◆ TO DO
Repeat only the stretch of lines below that runs from the line with "Category: Musculoskeletal disease" through the line with "- Brennan AM", unaltered.
[INFORMATION SHOWN]
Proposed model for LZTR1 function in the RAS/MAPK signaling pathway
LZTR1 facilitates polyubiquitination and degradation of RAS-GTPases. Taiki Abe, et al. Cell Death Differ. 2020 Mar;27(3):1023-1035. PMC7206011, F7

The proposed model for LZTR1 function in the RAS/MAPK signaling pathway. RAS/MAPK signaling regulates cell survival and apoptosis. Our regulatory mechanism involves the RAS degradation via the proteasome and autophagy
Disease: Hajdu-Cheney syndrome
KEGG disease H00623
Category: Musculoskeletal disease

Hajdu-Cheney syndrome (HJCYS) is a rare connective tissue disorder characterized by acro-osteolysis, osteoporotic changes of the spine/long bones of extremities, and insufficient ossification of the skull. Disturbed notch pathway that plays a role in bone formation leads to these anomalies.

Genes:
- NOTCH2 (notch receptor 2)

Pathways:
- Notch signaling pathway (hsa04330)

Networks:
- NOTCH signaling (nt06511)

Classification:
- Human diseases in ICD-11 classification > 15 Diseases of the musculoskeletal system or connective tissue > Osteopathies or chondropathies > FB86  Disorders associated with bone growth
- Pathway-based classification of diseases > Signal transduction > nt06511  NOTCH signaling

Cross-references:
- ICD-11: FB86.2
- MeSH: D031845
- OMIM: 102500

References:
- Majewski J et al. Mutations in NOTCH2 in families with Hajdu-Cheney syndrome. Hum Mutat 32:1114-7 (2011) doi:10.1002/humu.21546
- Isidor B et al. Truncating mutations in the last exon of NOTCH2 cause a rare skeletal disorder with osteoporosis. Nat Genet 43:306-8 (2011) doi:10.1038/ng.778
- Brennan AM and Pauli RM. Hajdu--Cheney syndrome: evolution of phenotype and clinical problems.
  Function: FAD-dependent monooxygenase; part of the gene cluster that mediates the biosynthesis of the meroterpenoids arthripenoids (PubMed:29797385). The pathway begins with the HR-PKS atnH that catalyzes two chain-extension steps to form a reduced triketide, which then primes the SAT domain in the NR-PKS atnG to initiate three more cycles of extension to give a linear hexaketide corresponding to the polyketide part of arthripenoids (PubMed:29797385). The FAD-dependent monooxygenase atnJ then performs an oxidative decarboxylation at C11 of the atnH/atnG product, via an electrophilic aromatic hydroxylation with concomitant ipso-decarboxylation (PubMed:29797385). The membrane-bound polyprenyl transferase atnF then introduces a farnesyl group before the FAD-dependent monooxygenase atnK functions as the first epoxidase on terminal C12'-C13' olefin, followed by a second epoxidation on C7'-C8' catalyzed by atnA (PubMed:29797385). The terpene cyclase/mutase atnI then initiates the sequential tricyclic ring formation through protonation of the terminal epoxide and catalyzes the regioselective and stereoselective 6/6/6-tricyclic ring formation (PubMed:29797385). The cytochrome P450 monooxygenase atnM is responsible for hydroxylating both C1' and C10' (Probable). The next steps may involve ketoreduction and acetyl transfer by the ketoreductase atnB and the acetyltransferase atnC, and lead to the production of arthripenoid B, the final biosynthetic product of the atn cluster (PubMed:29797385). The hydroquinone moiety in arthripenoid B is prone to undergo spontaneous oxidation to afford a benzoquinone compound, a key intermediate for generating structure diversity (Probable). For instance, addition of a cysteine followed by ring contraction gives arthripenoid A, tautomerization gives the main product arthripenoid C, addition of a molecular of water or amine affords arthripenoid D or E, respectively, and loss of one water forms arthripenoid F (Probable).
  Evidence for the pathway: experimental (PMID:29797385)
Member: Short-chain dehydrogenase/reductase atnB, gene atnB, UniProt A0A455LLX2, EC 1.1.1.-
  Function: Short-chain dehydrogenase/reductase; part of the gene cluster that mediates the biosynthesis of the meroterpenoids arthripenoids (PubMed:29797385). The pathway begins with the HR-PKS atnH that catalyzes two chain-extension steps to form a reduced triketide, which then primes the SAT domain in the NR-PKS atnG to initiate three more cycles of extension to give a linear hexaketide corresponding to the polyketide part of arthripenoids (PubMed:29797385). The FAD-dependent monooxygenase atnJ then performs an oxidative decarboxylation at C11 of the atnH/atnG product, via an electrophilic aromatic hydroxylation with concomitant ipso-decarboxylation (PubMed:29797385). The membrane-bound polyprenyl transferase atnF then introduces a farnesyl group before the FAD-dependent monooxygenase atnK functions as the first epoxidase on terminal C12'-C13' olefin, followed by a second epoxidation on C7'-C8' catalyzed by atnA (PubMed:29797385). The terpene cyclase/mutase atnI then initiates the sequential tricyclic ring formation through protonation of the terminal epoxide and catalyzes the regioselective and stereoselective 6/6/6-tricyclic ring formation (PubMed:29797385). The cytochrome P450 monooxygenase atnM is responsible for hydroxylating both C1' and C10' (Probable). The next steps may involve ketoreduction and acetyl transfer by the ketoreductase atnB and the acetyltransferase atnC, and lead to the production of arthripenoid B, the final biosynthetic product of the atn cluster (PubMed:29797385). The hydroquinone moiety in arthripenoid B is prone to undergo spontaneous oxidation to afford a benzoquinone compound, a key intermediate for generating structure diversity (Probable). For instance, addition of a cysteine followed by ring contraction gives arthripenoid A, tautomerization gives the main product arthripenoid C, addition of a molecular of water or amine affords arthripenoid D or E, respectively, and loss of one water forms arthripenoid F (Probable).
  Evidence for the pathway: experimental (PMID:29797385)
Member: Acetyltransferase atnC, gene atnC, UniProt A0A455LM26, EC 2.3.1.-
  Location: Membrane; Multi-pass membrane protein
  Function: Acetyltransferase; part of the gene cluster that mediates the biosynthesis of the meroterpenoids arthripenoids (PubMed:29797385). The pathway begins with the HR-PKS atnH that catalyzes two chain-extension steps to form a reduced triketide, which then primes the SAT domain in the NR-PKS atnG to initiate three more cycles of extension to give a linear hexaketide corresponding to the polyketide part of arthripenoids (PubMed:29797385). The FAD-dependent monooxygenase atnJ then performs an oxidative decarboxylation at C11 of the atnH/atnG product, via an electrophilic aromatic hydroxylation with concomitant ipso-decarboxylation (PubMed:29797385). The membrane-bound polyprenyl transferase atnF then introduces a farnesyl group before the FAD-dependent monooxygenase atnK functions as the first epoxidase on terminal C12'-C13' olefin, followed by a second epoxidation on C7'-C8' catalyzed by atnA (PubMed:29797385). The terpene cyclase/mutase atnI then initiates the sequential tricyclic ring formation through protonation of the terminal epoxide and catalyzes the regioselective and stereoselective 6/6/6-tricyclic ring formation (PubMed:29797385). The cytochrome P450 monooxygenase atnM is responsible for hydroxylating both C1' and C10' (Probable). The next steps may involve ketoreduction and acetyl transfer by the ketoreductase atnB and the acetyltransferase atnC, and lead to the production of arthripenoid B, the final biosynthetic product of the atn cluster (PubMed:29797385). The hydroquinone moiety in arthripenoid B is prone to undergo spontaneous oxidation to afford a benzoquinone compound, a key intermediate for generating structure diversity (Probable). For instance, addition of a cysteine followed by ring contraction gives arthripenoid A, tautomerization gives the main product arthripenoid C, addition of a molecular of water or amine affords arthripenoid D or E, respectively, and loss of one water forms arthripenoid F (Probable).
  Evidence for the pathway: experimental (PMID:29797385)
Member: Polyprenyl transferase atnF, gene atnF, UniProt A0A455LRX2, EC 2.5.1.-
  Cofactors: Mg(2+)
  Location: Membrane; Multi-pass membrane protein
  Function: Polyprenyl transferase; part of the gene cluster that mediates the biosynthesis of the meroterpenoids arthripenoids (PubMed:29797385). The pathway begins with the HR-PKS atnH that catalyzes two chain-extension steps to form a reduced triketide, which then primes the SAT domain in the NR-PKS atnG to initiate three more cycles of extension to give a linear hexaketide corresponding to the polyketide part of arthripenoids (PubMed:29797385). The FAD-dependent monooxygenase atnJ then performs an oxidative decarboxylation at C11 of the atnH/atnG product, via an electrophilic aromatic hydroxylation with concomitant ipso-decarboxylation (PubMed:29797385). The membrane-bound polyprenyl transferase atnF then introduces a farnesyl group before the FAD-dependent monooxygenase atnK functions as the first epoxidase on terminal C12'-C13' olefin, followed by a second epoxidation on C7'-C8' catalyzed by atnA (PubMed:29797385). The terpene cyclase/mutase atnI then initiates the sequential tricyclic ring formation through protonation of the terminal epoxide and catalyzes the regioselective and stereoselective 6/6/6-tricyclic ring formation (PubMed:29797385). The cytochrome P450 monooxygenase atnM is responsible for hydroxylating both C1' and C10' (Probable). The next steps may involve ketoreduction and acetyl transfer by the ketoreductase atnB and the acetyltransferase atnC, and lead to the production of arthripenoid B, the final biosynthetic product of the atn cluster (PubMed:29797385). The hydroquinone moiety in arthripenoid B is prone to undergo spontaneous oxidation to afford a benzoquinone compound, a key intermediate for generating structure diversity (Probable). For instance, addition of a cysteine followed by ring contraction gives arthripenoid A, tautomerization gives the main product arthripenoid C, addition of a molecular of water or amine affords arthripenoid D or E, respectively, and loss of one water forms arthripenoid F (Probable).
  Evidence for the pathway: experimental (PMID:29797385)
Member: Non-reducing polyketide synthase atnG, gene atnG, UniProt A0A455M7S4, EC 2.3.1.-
[/INFORMATION SHOWN]
◆ TASK SOLUTION
Category: Musculoskeletal disease

Hajdu-Cheney syndrome (HJCYS) is a rare connective tissue disorder characterized by acro-osteolysis, osteoporotic changes of the spine/long bones of extremities, and insufficient ossification of the skull. Disturbed notch pathway that plays a role in bone formation leads to these anomalies.

Genes:
- NOTCH2 (notch receptor 2)

Pathways:
- Notch signaling pathway (hsa04330)

Networks:
- NOTCH signaling (nt06511)

Classification:
- Human diseases in ICD-11 classification > 15 Diseases of the musculoskeletal system or connective tissue > Osteopathies or chondropathies > FB86  Disorders associated with bone growth
- Pathway-based classification of diseases > Signal transduction > nt06511  NOTCH signaling

Cross-references:
- ICD-11: FB86.2
- MeSH: D031845
- OMIM: 102500

References:
- Majewski J et al. Mutations in NOTCH2 in families with Hajdu-Cheney syndrome. Hum Mutat 32:1114-7 (2011) doi:10.1002/humu.21546
- Isidor B et al. Truncating mutations in the last exon of NOTCH2 cause a rare skeletal disorder with osteoporosis. Nat Genet 43:306-8 (2011) doi:10.1038/ng.778
- Brennan AM and Pauli RM. Hajdu--Cheney syndrome: evolution of phenotype and clinical problems.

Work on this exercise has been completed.